Cette tâche incombe à la DRSD dans le cadre de sa mission de protection du potentiel scientifique et technique de la défense nationale. C'est à ce titre qu'elle s'emploie à détecter les activités d'espionnage scientifique et technologique et toutes autres manœuvres susceptibles d'affaiblir la recherche de défense. S'inscrivant dans une démarche interministérielle de protection des savoirs, savoir-faire et technologies, la DRSD exerce sa mission en coordination entre ses échelons centraux et ses composantes locales pour assurer une protection "au contact" du monde académique.
Comment la DRSD évalue-t-elle et répond-elle aux menaces potentielles pesant sur l'infrastructure de recherche liée à la défense en France, et quels défis rencontre-t-elle dans ce domaine ?
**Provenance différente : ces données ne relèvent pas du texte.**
L-valine degradation II in an organism or community that the file does not name
Subsystem of Cecum.out.p_ctg.gfa.seq.fa.len.linear.fa.bin.684 (ParkinsonLab/ChickenGIT_modeling), a genome-scale metabolic model of an organism or community that the file does not name. It holds 20 reactions and 6 genes.

1. Ethanol:NAD+ oxidoreductase (rxn00543_c0), EC 1.1.1.1
   NAD + Ethanol ⇌ H+ + NADH + Acetaldehyde  (cytosol)
   Genes: sequence_3_109869_108721 or sequence_4_35589_36719

2. Glycerol:NAD+ oxidoreductase (rxn00763_c0), EC 1.1.1.1
   NAD + Glycerol ⇌ H+ + NADH + D-Glyceraldehyde  (cytosol)
   Genes: sequence_3_109869_108721 or sequence_4_35589_36719 or sequence_5_128342_127503

3. L-Leucine:2-oxoglutarate aminotransferase (rxn00806_c0), EC 2.6.1.42
   2-Oxoglutarate + L-Leucine ⇌ L-Glutamate + 4MOP  (cytosol)
   Genes: sequence_4_25198_26199

4. L-Valine:2-oxoglutarate aminotransferase (rxn00903_c0), EC 2.6.1.42
   2-Oxoglutarate + L-Valine ⇌ L-Glutamate + 3-Methyl-2-oxobutanoate  (cytosol)
   Genes: sequence_4_25198_26199

5. L-Isoleucine:2-oxoglutarate aminotransferase (rxn01575_c0), EC 2.6.1.42
   2-Oxoglutarate + L-Isoleucine ⇌ L-Glutamate + 3MOP  (cytosol)
   Genes: sequence_4_25198_26199

6. Retinol:NAD+ oxidoreductase (rxn01530_c0), EC 1.1.1.1
   NAD + Retinol ⇌ H+ + NADH + Retinal  (cytosol)
   Genes: sequence_3_109869_108721 or sequence_4_35589_36719

7. Propane-1,3-diol:NAD+ 1-oxidoreductase (rxn01710_c0), EC 1.1.1.202
   H+ + NADH + Propanal ⇌ NAD + Optal  (cytosol)
   Genes: sequence_3_109812_108706 or sequence_4_35586_36722

8. Phenylethylalcohol:NAD+ oxidoreductase (rxn01902_c0), EC 1.1.1.1
   NAD + 2-phenylethanol ⇌ H+ + NADH + alpha-Tolualdehyde  (cytosol)
   Genes: sequence_3_109869_108721 or sequence_4_35589_36719

9. 4-Hydroxyphenylethanol:NAD+ oxidoreductase (rxn02996_c0), EC 1.1.1.1
   NAD + Tyrosol ⇌ H+ + NADH + 4-Hydroxyphenylacetaldehyde  (cytosol)
   Genes: sequence_3_109869_108721 or sequence_4_35589_36719

10. rxn03282 (rxn03282_c0), EC 1.1.1.1
   NAD + 5beta-Cholestane-3alpha,7alpha,26-triol ⇌ H+ + NADH + 3alpha,7alpha-Dihydroxy-5beta-cholestan-26-al  (cytosol)
   Genes: sequence_3_109869_108721 or sequence_4_35589_36719

11. 3,4-Dihydroxyphenylethyleneglycol:NAD+ oxidoreductase (rxn03333_c0), EC 1.1.1.1
   NAD + 3,4-Dihydroxyphenylethyleneglycol ⇌ H+ + NADH + 3,4-Dihydroxymandelaldehyde  (cytosol)
   Genes: sequence_3_109869_108721 or sequence_4_35589_36719

12. 3-Methylbutanol:NAD(P) oxidoreductase (rxn03955_c0), EC 1.1.1.1
   NAD + Isoamyl alcohol ⇌ H+ + NADH + 3-Methylbutanal  (cytosol)
   Genes: sequence_3_109869_108721 or sequence_4_35589_36719

13. 1-hydroxymethylnaphthalene:NAD+ oxidoreductase (rxn04726_c0), EC 1.1.1.1
   NAD + 1-Naphthalenemethanol ⇌ H+ + NADH + 1-Naphthaldehyde  (cytosol)
   Genes: sequence_3_109869_108721 or sequence_4_35589_36719

14. (2-naphthyl)methanol:NAD+ oxidoreductase (rxn04736_c0), EC 1.1.1.1
   NAD + (2-Naphthyl)methanol ⇌ H+ + NADH + 2-Naphthaldehyde  (cytosol)
   Genes: sequence_3_109869_108721 or sequence_4_35589_36719

15. Trichloroethanol:NAD+ oxidoreductase (rxn04908_c0), EC 1.1.1.1
   H+ + NADH + Chloral hydrate → H2O + NAD + Trichloroethanol  (cytosol)
   Genes: sequence_3_109869_108721 or sequence_4_35589_36719

16. alcophosphamide:NAD+ oxidoreductase (rxn11809_c0), EC 1.1.1.1
   H+ + NADH + Aldophosphamide ⇌ NAD + Alcophosphamide  (cytosol)
   Genes: sequence_3_109869_108721 or sequence_4_35589_36719

17. 2-phenyl-1,3-propanediol monocarbamate:NAD+ oxidoreductase (rxn11834_c0), EC 1.1.1.1
   NAD + 2-Phenyl-1,3-propanediol monocarbamate ⇌ H+ + NADH + 3-Carbamoyl-2-phenylpropionaldehyde  (cytosol)
   Genes: sequence_3_109869_108721 or sequence_4_35589_36719

18. 4-hydroxy-5-phenyltetrahydro-1,3-oxazin-2-one:NAD+ oxidoreductase (rxn11838_c0), EC 1.1.1.1
   NAD + 4-Hydroxy-5-phenyltetrahydro-1,3-oxazin-2-one ⇌ H+ + NADH + 5-Phenyl-1,3-oxazinane-2,4-dione  (cytosol)
   Genes: sequence_3_109869_108721 or sequence_4_35589_36719

19. trans-3-Chloro-2-propene-1-ol:NAD+ oxidoreductase (rxn14054_c0), EC 1.1.1.1
   NAD + trans-3-Chloro-2-propene-1-ol ⇌ H+ + NADH + 3-Chloroallyl aldehyde  (cytosol)
   Genes: sequence_3_109869_108721 or sequence_4_35589_36719

20. cis-3-Chloro-2-propene-1-ol:NAD+ oxidoreductase (rxn14089_c0), EC 1.1.1.1
   NAD + cis-3-Chloro-2-propene-1-ol ⇌ H+ + NADH + cis-3-Chloroallyl aldehyde  (cytosol)
   Genes: sequence_3_109869_108721 or sequence_4_35589_36719

Genes: sequence_3_109869_108721, sequence_4_35589_36719, sequence_5_128342_127503, sequence_4_25198_26199, sequence_3_109812_108706, sequence_4_35586_36722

Ces menaces sont multiples mais la DRSD a coutume de les réunir en six catégories :
- humaines (débauchage de chercheur, pressions exercées à l'occasion d'un déplacement à l'étranger) ;
- physiques (intrusion au sein d'un laboratoire, survol de drone à des fins de reconnaissance) ;
- capitalistiques (approches d'incubateurs de start-up par des fonds étrangers activistes) ;
- juridiques (inclusions de clauses à portée extraterritoriale dans un partenariat universitaire) ;
- réputationnelles (campagne de dénigrements des recherches développées par un laboratoire) ;
- cyber (rançonnage d'un laboratoire ou exfiltration de données à des fins d'espionnage).
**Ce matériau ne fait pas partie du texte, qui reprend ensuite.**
Exchange and demand reactions in an organism or community that the file does not name
Subsystem of 23973 (SBRG/Pseudomonas_putida_GEMs), a genome-scale metabolic model of an organism or community that the file does not name. It holds 431 reactions.

Boundary reactions, cytosol, leaves the system: C100 Medium chain length aliphatic Polyhydroxyalkanote; C100 Medium chain length phenyl Polyhydroxyalkanoate; C101 Medium chain length aliphatic Polyhydroxyalkanote; C120 Medium chain length Polyhydroxyalkanoate; C121 Medium chain length Polylydroxyalkanoate; C121d5 Medium chain length Polyhydroxyalkanoate; C140 Medium chain length Polylydroxyalkanoate; C141 Medium chain length Polyhydroxyalkanoate; C141 Medium chain length Polyhydroxyalkanoate cis 5; C142 Medium chain length Polyhydroxyalkanoate; C40 Medium chain length aliphatic Polyhydroxyalcanoate; C40 Medium chain length acetylthio Polyhydroxyalkanoate; C40 Medium chain length phenyl Polyhydroxyalkanoate; C50 Medium chain length aliphatic Polyhydroxyalkanoate; C50 Medium chaing length phenyl Polyhydroxyalkanoate; C60 Medium chain length aliphatic Polyhydroxyalkanoate; C60 Medium chain length acetylthio Polyhydroxyalkanoate; C60 Medium chaing length phenyl Polyhydroxyalkanoate; C70 Medium chain length aliphatic Polyhydroxyalkanoate; C70 Medium chain length phenyl Polyhydroxyalkanoate; C80 Medium chain length aliphatic Polyhydroxyalkanoate; C80 Medium chain length phenyl Polyhydroxyalkanoate; C90 Medium chain length aliphatic Polyhydroxyalkanoate; C90 Medium chain length phenyl Polyhydroxyalkanoate; N-acetylmuramate 6-phosphate; Polyphosphate 50; N-Acetyl-D-glucosamine; 1,2-Dioxopropanoic acid; Tripeptide derivated from pqq biosynthesis.
Boundary reactions, extracellular space, leaves the system: 1,2-Diacyl-sn-glycerol (dihexadecanoyl, n-C16:0); 1,2-Diacyl-sn-glycerol (dioctadecanoyl, n-C18:0); 1 3 Diaminopropane; 1,5-Diaminopentane; 1 Acyl sn glycerol hexadecanoate; 1 Acyl sn glycerol octadecanoate; 1 Acyl sn glycerol nC181d9; 1 Acyl sn glycerol nC182d9d12; 2,5-diketo-D-gluconate; Meso-2,6-Diaminoheptanedioate; 2-Aminoethylphosphonate; 2-Dehydro-3-deoxy-D-gluconate; 2-Dehydro-D-gluconate; N 2 methyl 3 5 dinitrophenyl 4 methyl 3 5 dinitroaniline; 3,4-Dihydroxybenzoate; 3,4-Dihydroxy-trans-cinnamate; 3,4-Dihydroxy-L-phenylalanine; N N bis 3 5 dinitrotolyl amine; 3 Hydroxy 4 acetylthiobutanoic acid; 3-Methylbutanoic acid; 3-Oxoadipate; Cis 4 Hydroxy D proline; 5-Methylcytosine; 6 acetylthiohexanoic acid; 6-Hydroxynicotinate; D-Methionine; L-alanine-L-glutamate; N-Carbamoylputrescine; 3 Hydroxy 4Z decenic acid; 3 Hydroxy 4 acetylthiobutanoic acid; 3 Hydroxy 6acetylthiohexanoic acid; 3 hydroxy cis myristol 7 en; 3 hydroxydecanoic acid; 3 Hydroxydodecanoic 5 en acid; 3 Hydroxydodecanoic 6 en acid; 3 Hydroxydodecanoic acid; 3 Hydroxyhexadecanoic acid; 3 hydroxyheptanoic acid; 3 hydroxyhexanoic acid; 3 hydroxynonanoic acid; 3 hydroxyoctanoic acid; 3 Hydroxyphenylbutanoic acid; 3 Hydroxy 10 phenyldecanoic acid; 3 Hydroxy 7 phenylheptanoic acid; 3 Hydroxy 6 phenylhexanoic acid; 3 Hydroxy 9 phenylnonanoic acid; 3 Hydroxy 8 phenyloctanoic acid; 3 Hydroxy 5 phenylpentanoic acic; 3 Hydroxypentanoic acid; 3 hydroxy 5Z 8Z tetradecedienic acid; 3 hydroxy 5Z tetradecenic acid; 3 Hydroxytetradecanoic acid; Trans 4 Hydroxycinnamate; Acetaldehyde; Cis-Aconitate; O-Acetyl-L-serine; Adenine; Adenosylcobalamin; Silver; Agmatine; Beta-Alanine; D-Alanyl-D-alanine; L alaninylhistidine; L alaninylleucine; L alaninylthreonine; L alaninyltryptophan; Alginate 1 units of acetylated D mannuronate and 4 units ofL guluronate; Alginate 2 units of acetylated D mannuronate and 3 units ofL guluronate; Alginate 3 units of acetylated D mannuronate and 2 units ofL guluronate; Alginate 4 units of acetylated D mannuronate and one unit ofL guluronate; Alginate 5 units of D mannuronate completelly acetylated; Allantoin; Ampicillin; Aerobactin minus Fe3; Aerobactin; D-Arginine; D Asparagine; Arsenite; Arsenate; Beta alanylL alanine; Beta alanyl beta alanine; Beta alanylL glycine; Beta alanylL leucine; Biliverdin cytosol; R R 2 3 Butanediol; Biotin; Butanesulfonate; Benzoate; L-Carnosine; Catechol; Cobinamide; Cob(I)alamin; Cadmium; Cellulose (n=4 repeating units); Cys Gly; Choline; Choline sulfate; Chorismate; Trans-Cinnamate; Chloramphenicol; Carboxymycobactin T (R=8 carbon, final carbon is carboxyl group); Carbon monoxide; Coniferol; Creatine cytosol; Chromite; Chromate; Creatinine; Cytosine; Cu+; Hydrogen cyanide; D-Cysteine; L-Cysteine; 1 2 Diacyl sn glycerol nC181d9; 1 2 Diacyl sn glycerol nC182d9d12; Dodecanoate (n-C12:0); 1 4 Diguanidinobutane; Dimmer of D mannuronate; N,N-Dimethylglycine; Dimethyl sulfone; Dopamine; L Ectoine; Enterochelin; Ethanesulfonate; Ethanol; Formaldehyde; Iron(III) chelated carboxymycobactin T (R=8 carbon, final carbon is carboxyl group); Iron (Fe3+); Fe(III)dicitrate; Iron III chelated mycobactin T; Ferrypyoverdine; Ferrypyoverdine P putida KT2440 specific; Ferrichrome; Ferrichrome minus Fe(III); Fe-enterobactin; Generic ferrioxamine-Fe-III; Ferroxamine minus Fe(3); Ferulate; Gallic acid; Glutarate; D-Glyceraldehyde; Glycine betaine; (R)-Glycerate; Glycol; L glycinylglutamine; L glycinylglutamate; Glycylglycine; L Glycinylmethionine; Glycylphenylalanine; L glycinylserine; Guanine.
Boundary reactions, extracellular space, leaves the system: Guanidinoacetate; Delta Guanidinovaleric acid; Hydrogen peroxide; Hydrogen sulfide; L-Homocysteine; Hexadecanoate (n-C16:0); Hexadecenoate (n-C16:1); Mercury charged 2; Homogentisate; L histidinylglycine; L histidinylhistidine; Heptanoate; Hypoxanthine; Isocitrate; Indole 3 acetate; Indole; Isethionic acid; D-Lactate; D Leucine; Leucylleucine; Linoleic acid (all cis C18:2) n-6; Lipopolysacharide LPS from P putida KT2440; D-Lysine; M-Xylene; D Mannuronate; Mycobactin T; Methanol; S-Methyl-L-methionine; Methanesulfonate; Nicotinate; Nitrite; Nitrate; Nitric oxide; Nonanoate; O methyltoluene; Oxaloacetate; Octadecanoate (n-C18:0); Octadecenoate (n-C18:1); Octanoate (n-C8:0); D-Ornithine; Orotate; 2-Oxoarginine; P-methyltoluene; Phenylacetic acid; Phenylacetaldehyde; Pb2; Phenylethyl alcohol; Pentanesulfonate; D-phenylalanine; 10 Phenyldecanoic acid; 7 Phenylheptanoic acid; 6 Phenylhexanoic acid; Protoheme; 9 Phenylnonanoic acid; 8 Phenyloctanoic acid; 5 phenylvaleric acid; Phenylpyruvate; (R)-Pantothenate; Diphosphate; Beta 1 4 glycosidic 1 beta D mannuronic 4L guluronic acid; Beta 1 4 glycosidic 2 beta D mannuronic 3L guluronic acid; Beta 1 4 glycosidic 3 beta D mannuronic 2L guluronic acid; Beta 1 4 glycosidic 4 beta D mannuronic 1L guluronic acid; Prealginate KT2440 beta 1 4 linked copolymers of bL guluronic acid 5 units; D-Proline; L-Prolinylglycine; Pentanoate; Petroselaidic acid; Pyridoxamine; Pyoverdine; Pyoverdine P putida specific; Antimonite; Siroheme; Shikimate; Sulfur dioxide; Sulfite; Spermidine; Sulfoacetate; Triacylglycerol hexadecanoate; Triacylglycerol octadecanoate; Triacylglycerol nC181d9; Triacylglycerol nC182d9d12; Taurine; Thiocyanate; Thymine; Trimmer of D mannuronate; 2 4 6 Trinitrotoluene; Toluene; L-Tryptophan; Thiosulfate; Tetradecanoate (n-C14:0); Tetradecenoate (n-C14:1); Tetracycline; D Tyrosine; L-Tyrosine; Uracil; Urea; Vaccenic acid; D Valine; Vanillin; Vanillate; Xanthine; 4 Hydroxypentanoate; 4 Oxopentanoate.
Boundary reactions, extracellular space, closed by default: 4-Aminobutanoate; 4-Hydroxybenzoate; Trans 4 Hydroxy L proline; 5-Aminopentanoate; 5-Oxoproline; Acetate; Acetoacetate; R Acetoin; Adenosine; 2-Oxoglutarate; D-Alanine; L-Alanine; L-Arginine; L-Asparagine; L-Aspartate; Beta Alaninamide; (R)-3-Hydroxybutanoate; Citrate; L-Carnitine; Decanoate (n-C10:0); Ethanolamine; Formate; D-Fructose; Fumarate; D-Galactarate; D-Galacturonate; D-Gluconate; D-Glucarate; D-Glucuronate; L-Glutamine; L-Glutamate; Glycine; Glycerol; Glycolate; L-Histidine; L-Homoserine; Hexanoate (n-C6:0); L-Isoleucine; Inosine; L-Lactate; L-Leucine; L-Lysine; D-Malate; L-Malate; D-Mannose; L-Methionine; Ornithine; Oxalate; Phenethylamine; L-Phenylalanine; Propionate (n-C3:0); L-Proline; Putrescine; Pyruvate; Quinate; D-Ribose; D-Serine; L-Serine; Succinate; L-Threonine; Uridine; L-Valine; 2_Oxobutanoate; D Fructose 6 phosphate; D Glucose 1 phosphate; D Glucose 6 phosphate; Glyoxylate; Maltose; Maltotriose; Thymidine; Trehalose; myo_Inositol; Lactose; Citraconate; Citramalate; D-Aspartate; 4-hydroxybutyrate; 2 Hydroxybutyrate; Pectin; Dextrin; L Sorbose; Meso Tartaric acid; Malonate; D-Tagatose; Tricarballylate; L-alanylglycine; Gly asp L; Gly glu L; (R)-Propane-1,2-diol; N-Acetyl-D-glucosamine; N-Acetyl-D-mannosamine; N-Acetylneuraminate; D-Allose; L-Arabinose; Butyrate (n-C4:0); Dihydroxyacetone; L-Fucose; D-Galactose; Galactitol; D-Glucosamine; Glycerol 3-phosphate; L-Lyxose; 1-O-methyl-Beta-D-glucuronate; D-Mannitol; D-Sorbitol; L-tartrate; Tyramine; acetamide; Cellobiose; Melibiose; Glycerol 2 phosphate; N AcetylL glutamate; Deoxyribose; Gly pro L.
Boundary reactions, extracellular space, both ways: Calcium; Chloride; CO2; Co2+; Copper; Fe2+; H2O; H+; Bicarbonate; Potassium; Magnesium; Manganese; Molybdate; Sodium; Ammonium; Nickel; Phosphate; Selenate; Sulfate; Tungstate; Zinc; N Acetylmethionine sulfoximine; N Acetylphosphinothricin; 2 Decanone; 3 Decanone; 4 Decanone; Methionine sulfoximine; 2 Nonanone; L Phosphinothricin; 2 Undecanone.
Boundary reactions, extracellular space, enters the system: D-Glucose; O2.
Boundary reactions, cytosol, both ways: Pre existent Polyhydroxyalkanoate granule.
Boundary reactions, cytosol, enters the system: Peptide pqqA from Pseudomonas putida MWTKPAYTDLRIGFEVTMYFANR.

Pour caractériser ces menaces, la DRSD peut notamment compter sur son maillage territorial et sur la collaboration avec les autres services de l'État. La DRSD conduit deux actions simultanées permettant d'évaluer l'amplitude du risque. D'une part, elle conduit ses missions de détection de la menace en évaluant les capacités et les intentions de concurrents à cibler des domaines spécifiques, d'autre part, elle conduit des missions d'évaluation du niveau de protection, le cas échéant de vulnérabilités des sites potentiellement concernés. En jugeant du ratio menace/vulnérabilité, le Service parvient ainsi à mesurer autant que possible le risque d'occurrence des atteintes et leur impact. Les grands défis rencontrés tiennent à l'évolution des stratagèmes reposant davantage qu'hier sur la numérisation des données (hausse de la fluidité de l'information), l'emploi du droit et des normes à des fins concurrentielles (influence) et la grande mouvance des acteurs économiques innovants plus nombreux, plus insouciants et plus fragiles.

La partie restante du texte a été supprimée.